The response must consist of each line in the listing that has the word "file" in it.

__Supplied data__:
┏━━

AB141P03 (joshamilton/Hamilton_acI_2017): Histidine metabolism
Organism: an organism or community that the file does not name
6 reactions and 7 genes.
The model file names no subsystems; reactions are grouped by the subsystem or pathway that their identifiers have in BiGG, VMH, KEGG or MetaCyc.

- Imidazole acetaldehyde -> 4-Imidazoleacetate in the cytosol. Imidazole acetaldehyde:NAD+ oxidoreductase (EC 1.2.1.3), encoded by AB141P03_CDS_1120 or AB141P03_CDS_1119.
- 4-Imidazolone-5-propanoate -> N-Formimino-L-glutamate in the cytosol. 4-imidazolone-5-propanoate amidohydrolase (EC 3.5.2.7), encoded by AB141P03_CDS_809.
- L-Glutamate + Formamide -> N-Formimino-L-glutamate in the cytosol. N-Formimino-L-glutamate formiminohydrolase (EC 3.5.3.8), encoded by AB141P03_CDS_811.
- 4-Imidazolone-5-propanoate <-> Urocanate in the cytosol. 4,5-Dihydro-4-oxo-5-imidazolepropanoate hydro-lyase (EC 4.2.1.49), encoded by AB141P03_CDS_808.
- L-Histidine -> Urocanate in the cytosol. L-Histidine ammonia-lyase (EC 4.3.1.3), encoded by AB141P03_CDS_810.
- ATP + PRPP -> Phosphoribosyl-ATP in the cytosol. 1-(5-Phospho-D-ribosyl)-ATP:pyrophosphate phosphoribosyl-transferase (EC 2.4.2.17), encoded by AB141P03_CDS_1330.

┗━━

__Response to this task__:
Organism: an organism or community that the file does not name
The model file names no subsystems; reactions are grouped by the subsystem or pathway that their identifiers have in BiGG, VMH, KEGG or MetaCyc.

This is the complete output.